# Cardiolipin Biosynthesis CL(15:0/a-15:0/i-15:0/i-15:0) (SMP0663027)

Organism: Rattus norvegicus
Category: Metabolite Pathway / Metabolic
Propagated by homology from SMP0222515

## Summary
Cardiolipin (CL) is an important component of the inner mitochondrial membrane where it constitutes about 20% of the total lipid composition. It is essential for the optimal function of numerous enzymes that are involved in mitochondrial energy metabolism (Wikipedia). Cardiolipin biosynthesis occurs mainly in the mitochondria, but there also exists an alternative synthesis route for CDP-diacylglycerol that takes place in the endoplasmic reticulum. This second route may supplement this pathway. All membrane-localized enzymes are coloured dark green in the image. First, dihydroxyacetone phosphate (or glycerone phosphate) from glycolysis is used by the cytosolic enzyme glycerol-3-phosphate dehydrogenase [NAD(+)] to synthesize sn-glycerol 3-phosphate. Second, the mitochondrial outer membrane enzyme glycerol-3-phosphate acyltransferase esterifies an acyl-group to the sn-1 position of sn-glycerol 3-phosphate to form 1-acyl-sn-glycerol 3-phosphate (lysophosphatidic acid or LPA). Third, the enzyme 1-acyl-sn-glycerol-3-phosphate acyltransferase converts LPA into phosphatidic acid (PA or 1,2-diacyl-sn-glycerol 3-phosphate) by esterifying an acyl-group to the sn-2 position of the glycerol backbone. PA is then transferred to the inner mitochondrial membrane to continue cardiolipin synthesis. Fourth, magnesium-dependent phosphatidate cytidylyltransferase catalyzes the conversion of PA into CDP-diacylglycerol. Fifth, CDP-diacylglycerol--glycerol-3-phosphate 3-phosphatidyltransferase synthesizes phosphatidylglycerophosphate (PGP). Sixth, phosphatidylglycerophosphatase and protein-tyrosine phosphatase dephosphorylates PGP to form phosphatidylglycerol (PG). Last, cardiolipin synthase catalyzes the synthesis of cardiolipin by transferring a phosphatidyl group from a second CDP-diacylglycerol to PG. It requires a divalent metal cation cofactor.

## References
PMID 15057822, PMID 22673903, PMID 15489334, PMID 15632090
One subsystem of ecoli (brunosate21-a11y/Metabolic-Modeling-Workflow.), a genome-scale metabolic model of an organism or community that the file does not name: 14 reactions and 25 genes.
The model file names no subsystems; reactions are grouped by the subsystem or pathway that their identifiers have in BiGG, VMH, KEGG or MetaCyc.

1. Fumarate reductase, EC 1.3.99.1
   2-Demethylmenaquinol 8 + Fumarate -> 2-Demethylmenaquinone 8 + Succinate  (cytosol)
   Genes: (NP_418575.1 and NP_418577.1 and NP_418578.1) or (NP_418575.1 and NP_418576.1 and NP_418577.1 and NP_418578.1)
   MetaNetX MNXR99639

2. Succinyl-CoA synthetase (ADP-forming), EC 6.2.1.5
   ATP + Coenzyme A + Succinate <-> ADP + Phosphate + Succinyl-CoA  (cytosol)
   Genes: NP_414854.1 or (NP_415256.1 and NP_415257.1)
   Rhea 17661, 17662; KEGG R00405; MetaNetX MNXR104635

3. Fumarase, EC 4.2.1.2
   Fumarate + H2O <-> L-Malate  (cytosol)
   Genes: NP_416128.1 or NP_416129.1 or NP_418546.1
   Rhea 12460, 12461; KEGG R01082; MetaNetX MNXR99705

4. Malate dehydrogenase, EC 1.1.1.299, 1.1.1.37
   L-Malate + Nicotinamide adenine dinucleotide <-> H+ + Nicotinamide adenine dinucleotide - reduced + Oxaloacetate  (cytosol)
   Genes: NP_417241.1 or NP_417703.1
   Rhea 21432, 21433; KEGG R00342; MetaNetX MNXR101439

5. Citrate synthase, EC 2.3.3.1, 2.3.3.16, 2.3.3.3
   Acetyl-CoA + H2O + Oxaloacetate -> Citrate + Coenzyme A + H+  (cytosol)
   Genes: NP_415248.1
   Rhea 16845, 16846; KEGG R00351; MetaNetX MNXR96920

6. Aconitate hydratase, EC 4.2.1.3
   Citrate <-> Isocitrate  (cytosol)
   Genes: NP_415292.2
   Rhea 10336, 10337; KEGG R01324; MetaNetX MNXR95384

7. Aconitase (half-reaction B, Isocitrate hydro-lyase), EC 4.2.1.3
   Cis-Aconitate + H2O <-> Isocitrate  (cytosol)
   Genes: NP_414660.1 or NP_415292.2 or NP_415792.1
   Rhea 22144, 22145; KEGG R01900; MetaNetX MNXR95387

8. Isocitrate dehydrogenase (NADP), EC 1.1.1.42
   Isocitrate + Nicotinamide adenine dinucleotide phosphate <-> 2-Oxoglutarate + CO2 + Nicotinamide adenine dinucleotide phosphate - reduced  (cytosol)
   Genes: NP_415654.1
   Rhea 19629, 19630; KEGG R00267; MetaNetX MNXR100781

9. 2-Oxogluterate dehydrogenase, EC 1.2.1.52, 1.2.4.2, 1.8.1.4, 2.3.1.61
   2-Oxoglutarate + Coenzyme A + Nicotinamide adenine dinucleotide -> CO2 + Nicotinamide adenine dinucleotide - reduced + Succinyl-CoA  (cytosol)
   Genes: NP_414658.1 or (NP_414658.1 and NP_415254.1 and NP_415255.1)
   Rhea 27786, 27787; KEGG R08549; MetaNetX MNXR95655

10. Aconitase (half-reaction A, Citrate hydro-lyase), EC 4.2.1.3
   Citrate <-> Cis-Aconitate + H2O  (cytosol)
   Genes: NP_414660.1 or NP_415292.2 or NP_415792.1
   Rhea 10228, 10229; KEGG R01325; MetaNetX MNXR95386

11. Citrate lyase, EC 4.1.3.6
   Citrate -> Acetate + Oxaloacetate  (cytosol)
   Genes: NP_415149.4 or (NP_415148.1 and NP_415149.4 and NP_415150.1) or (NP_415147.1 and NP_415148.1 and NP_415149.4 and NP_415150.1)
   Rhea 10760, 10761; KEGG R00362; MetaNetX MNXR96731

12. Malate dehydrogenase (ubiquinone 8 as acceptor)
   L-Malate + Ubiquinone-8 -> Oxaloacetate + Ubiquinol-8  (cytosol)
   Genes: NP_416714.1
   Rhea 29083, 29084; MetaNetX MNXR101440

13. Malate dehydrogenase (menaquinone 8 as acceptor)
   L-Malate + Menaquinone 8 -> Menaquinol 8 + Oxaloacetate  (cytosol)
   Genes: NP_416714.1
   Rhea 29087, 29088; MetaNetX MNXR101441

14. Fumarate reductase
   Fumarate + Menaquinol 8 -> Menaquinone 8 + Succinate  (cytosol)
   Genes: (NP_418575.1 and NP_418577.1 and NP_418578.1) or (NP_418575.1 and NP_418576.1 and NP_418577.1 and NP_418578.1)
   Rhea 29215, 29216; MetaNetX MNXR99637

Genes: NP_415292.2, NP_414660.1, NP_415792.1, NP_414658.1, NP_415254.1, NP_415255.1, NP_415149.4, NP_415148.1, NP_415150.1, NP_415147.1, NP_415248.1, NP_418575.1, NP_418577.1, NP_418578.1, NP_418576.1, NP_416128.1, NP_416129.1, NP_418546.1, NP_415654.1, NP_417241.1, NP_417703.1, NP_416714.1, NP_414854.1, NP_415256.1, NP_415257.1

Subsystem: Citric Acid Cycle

---

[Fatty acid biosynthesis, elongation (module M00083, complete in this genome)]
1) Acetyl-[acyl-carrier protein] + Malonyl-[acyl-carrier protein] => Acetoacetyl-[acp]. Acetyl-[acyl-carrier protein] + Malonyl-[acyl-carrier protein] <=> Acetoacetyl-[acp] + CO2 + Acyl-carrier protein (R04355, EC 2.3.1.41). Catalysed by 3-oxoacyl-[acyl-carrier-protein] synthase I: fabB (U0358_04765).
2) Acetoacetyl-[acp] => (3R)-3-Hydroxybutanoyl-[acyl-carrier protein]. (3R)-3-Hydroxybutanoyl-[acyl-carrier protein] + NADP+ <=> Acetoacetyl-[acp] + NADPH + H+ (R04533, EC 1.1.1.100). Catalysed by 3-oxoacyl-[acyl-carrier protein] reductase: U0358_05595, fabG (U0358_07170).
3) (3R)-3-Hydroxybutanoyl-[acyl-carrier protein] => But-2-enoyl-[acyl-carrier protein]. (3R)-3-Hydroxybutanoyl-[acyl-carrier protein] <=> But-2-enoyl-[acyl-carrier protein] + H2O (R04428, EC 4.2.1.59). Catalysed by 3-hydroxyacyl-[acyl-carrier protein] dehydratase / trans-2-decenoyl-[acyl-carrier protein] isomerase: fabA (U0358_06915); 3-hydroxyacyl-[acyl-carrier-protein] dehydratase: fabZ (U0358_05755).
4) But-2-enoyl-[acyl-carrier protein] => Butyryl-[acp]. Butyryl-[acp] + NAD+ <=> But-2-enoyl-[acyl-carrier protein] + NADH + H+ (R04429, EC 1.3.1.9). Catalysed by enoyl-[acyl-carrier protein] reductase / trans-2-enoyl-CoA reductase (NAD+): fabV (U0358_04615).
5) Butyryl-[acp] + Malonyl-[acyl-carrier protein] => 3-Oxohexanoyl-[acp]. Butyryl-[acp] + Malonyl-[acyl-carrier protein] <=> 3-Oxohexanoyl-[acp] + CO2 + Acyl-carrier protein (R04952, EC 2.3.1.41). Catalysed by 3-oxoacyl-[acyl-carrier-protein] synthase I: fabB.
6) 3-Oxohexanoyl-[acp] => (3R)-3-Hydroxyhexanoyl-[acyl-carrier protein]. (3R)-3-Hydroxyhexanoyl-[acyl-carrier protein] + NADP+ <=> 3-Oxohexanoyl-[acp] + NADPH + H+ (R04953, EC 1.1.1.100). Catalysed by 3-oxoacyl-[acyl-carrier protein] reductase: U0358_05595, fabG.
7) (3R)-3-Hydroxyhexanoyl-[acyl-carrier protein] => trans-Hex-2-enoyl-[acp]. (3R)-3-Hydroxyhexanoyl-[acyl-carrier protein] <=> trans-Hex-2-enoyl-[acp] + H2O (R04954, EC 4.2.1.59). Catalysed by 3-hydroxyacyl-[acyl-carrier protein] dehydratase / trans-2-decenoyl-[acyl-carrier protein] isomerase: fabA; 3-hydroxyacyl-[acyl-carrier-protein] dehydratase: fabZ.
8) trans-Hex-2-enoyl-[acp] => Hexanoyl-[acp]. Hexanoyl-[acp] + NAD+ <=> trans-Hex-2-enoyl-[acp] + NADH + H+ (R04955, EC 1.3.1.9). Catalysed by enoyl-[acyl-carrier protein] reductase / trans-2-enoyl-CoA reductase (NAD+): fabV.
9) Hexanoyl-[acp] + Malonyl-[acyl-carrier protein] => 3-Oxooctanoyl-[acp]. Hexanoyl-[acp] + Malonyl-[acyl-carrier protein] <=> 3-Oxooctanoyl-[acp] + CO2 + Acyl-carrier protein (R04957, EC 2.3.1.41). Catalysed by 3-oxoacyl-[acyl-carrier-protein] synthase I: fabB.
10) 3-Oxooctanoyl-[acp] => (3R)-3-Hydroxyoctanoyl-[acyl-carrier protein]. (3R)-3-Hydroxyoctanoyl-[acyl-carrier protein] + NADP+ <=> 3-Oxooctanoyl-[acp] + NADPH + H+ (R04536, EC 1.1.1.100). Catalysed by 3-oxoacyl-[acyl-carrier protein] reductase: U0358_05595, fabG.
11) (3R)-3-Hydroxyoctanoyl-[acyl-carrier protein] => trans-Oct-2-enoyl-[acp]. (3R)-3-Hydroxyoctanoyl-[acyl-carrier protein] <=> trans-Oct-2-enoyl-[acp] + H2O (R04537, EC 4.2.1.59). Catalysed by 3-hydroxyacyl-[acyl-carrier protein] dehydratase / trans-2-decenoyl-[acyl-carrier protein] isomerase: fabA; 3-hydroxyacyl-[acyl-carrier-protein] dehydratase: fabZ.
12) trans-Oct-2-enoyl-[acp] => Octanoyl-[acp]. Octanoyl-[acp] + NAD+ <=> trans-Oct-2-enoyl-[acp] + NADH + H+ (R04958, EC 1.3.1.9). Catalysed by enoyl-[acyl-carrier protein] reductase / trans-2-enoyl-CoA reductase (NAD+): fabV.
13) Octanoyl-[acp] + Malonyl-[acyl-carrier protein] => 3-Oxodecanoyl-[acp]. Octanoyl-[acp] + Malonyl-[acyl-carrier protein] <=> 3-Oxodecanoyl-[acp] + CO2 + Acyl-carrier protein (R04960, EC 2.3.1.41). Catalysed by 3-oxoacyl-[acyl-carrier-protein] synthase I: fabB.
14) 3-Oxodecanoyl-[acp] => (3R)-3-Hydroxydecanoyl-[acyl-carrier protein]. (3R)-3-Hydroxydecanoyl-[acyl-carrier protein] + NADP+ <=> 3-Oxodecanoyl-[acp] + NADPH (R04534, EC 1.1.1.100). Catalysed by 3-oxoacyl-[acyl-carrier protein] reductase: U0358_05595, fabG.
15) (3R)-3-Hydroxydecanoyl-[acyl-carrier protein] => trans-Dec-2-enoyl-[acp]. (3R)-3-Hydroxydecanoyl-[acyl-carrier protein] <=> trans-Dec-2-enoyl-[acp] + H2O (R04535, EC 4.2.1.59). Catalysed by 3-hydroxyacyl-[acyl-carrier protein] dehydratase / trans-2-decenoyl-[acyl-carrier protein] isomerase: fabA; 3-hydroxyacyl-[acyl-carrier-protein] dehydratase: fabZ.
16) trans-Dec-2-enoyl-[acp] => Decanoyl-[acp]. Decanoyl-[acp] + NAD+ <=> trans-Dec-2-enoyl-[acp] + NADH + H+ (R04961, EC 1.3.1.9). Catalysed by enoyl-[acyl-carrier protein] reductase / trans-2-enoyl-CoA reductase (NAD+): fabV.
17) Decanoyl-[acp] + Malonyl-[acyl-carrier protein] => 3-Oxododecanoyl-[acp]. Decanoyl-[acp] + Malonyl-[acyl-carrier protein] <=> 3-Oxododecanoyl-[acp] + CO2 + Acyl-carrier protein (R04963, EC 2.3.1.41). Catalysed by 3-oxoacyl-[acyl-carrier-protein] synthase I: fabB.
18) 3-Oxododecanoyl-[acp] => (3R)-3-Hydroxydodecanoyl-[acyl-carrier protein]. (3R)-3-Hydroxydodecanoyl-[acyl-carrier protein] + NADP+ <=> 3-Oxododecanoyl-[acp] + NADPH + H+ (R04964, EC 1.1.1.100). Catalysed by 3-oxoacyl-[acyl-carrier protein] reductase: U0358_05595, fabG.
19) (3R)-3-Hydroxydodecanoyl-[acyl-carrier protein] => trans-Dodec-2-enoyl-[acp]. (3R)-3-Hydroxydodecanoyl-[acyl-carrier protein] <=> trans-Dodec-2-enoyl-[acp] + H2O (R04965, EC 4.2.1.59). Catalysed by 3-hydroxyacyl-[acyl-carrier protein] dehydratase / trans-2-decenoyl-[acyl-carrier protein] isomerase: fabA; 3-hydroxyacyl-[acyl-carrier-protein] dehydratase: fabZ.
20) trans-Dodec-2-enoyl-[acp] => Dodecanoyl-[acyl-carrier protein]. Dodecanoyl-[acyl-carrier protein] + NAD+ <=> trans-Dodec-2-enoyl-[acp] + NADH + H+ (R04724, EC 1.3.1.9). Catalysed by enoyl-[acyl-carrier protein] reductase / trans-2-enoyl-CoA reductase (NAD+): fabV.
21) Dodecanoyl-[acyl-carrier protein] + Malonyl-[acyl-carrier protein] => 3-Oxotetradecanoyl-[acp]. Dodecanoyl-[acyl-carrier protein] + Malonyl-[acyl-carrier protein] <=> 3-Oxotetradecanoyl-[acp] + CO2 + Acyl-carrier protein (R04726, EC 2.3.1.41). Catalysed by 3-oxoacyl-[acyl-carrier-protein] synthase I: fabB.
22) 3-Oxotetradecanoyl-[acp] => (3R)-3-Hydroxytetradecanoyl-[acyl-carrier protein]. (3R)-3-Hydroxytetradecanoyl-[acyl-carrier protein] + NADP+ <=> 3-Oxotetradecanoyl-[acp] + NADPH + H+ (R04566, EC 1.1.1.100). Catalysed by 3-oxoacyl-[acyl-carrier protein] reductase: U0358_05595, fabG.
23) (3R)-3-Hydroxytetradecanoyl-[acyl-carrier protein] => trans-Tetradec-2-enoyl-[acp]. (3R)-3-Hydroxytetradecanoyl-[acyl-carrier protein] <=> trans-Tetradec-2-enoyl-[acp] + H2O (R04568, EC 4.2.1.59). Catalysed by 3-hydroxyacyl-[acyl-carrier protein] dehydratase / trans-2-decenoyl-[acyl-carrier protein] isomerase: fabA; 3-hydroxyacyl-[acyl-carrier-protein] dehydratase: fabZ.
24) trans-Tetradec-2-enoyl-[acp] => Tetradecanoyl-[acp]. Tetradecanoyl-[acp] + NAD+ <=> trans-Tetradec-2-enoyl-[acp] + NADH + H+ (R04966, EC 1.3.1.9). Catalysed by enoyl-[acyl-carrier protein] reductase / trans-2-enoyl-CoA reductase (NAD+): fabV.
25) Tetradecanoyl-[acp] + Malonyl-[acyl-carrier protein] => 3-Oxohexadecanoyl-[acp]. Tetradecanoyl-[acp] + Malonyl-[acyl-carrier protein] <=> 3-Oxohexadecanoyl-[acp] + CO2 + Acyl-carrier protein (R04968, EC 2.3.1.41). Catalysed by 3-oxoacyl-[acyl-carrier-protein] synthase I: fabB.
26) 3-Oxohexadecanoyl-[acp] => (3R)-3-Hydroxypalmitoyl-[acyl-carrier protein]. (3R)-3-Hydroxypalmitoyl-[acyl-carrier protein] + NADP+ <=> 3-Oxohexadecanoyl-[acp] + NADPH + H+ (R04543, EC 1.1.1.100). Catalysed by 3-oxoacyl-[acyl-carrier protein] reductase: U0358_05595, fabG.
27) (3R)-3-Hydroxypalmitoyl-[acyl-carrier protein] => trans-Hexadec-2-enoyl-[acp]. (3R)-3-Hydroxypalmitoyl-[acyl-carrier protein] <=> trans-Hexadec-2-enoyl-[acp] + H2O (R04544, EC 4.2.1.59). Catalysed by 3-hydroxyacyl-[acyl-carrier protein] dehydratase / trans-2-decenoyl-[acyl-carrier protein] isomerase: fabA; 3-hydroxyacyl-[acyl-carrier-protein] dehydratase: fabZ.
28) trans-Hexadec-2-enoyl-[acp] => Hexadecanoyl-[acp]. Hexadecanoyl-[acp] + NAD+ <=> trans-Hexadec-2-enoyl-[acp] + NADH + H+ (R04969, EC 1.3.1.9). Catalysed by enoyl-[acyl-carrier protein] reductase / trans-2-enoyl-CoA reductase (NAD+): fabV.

■ Task:
In the listing above, locate the line with "MetaNetX MNXR99639" and the line with "Rhea 10228, 10229;", then extract exactly those lines and every line between them, and nothing more.

■ Answer for the task:
   MetaNetX MNXR99639

2. Succinyl-CoA synthetase (ADP-forming), EC 6.2.1.5
   ATP + Coenzyme A + Succinate <-> ADP + Phosphate + Succinyl-CoA  (cytosol)
   Genes: NP_414854.1 or (NP_415256.1 and NP_415257.1)
   Rhea 17661, 17662; KEGG R00405; MetaNetX MNXR104635

3. Fumarase, EC 4.2.1.2
   Fumarate + H2O <-> L-Malate  (cytosol)
   Genes: NP_416128.1 or NP_416129.1 or NP_418546.1
   Rhea 12460, 12461; KEGG R01082; MetaNetX MNXR99705

4. Malate dehydrogenase, EC 1.1.1.299, 1.1.1.37
   L-Malate + Nicotinamide adenine dinucleotide <-> H+ + Nicotinamide adenine dinucleotide - reduced + Oxaloacetate  (cytosol)
   Genes: NP_417241.1 or NP_417703.1
   Rhea 21432, 21433; KEGG R00342; MetaNetX MNXR101439

5. Citrate synthase, EC 2.3.3.1, 2.3.3.16, 2.3.3.3
   Acetyl-CoA + H2O + Oxaloacetate -> Citrate + Coenzyme A + H+  (cytosol)
   Genes: NP_415248.1
   Rhea 16845, 16846; KEGG R00351; MetaNetX MNXR96920

6. Aconitate hydratase, EC 4.2.1.3
   Citrate <-> Isocitrate  (cytosol)
   Genes: NP_415292.2
   Rhea 10336, 10337; KEGG R01324; MetaNetX MNXR95384

7. Aconitase (half-reaction B, Isocitrate hydro-lyase), EC 4.2.1.3
   Cis-Aconitate + H2O <-> Isocitrate  (cytosol)
   Genes: NP_414660.1 or NP_415292.2 or NP_415792.1
   Rhea 22144, 22145; KEGG R01900; MetaNetX MNXR95387

8. Isocitrate dehydrogenase (NADP), EC 1.1.1.42
   Isocitrate + Nicotinamide adenine dinucleotide phosphate <-> 2-Oxoglutarate + CO2 + Nicotinamide adenine dinucleotide phosphate - reduced  (cytosol)
   Genes: NP_415654.1
   Rhea 19629, 19630; KEGG R00267; MetaNetX MNXR100781

9. 2-Oxogluterate dehydrogenase, EC 1.2.1.52, 1.2.4.2, 1.8.1.4, 2.3.1.61
   2-Oxoglutarate + Coenzyme A + Nicotinamide adenine dinucleotide -> CO2 + Nicotinamide adenine dinucleotide - reduced + Succinyl-CoA  (cytosol)
   Genes: NP_414658.1 or (NP_414658.1 and NP_415254.1 and NP_415255.1)
   Rhea 27786, 27787; KEGG R08549; MetaNetX MNXR95655

10. Aconitase (half-reaction A, Citrate hydro-lyase), EC 4.2.1.3
   Citrate <-> Cis-Aconitate + H2O  (cytosol)
   Genes: NP_414660.1 or NP_415292.2 or NP_415792.1
   Rhea 10228, 10229; KEGG R01325; MetaNetX MNXR95386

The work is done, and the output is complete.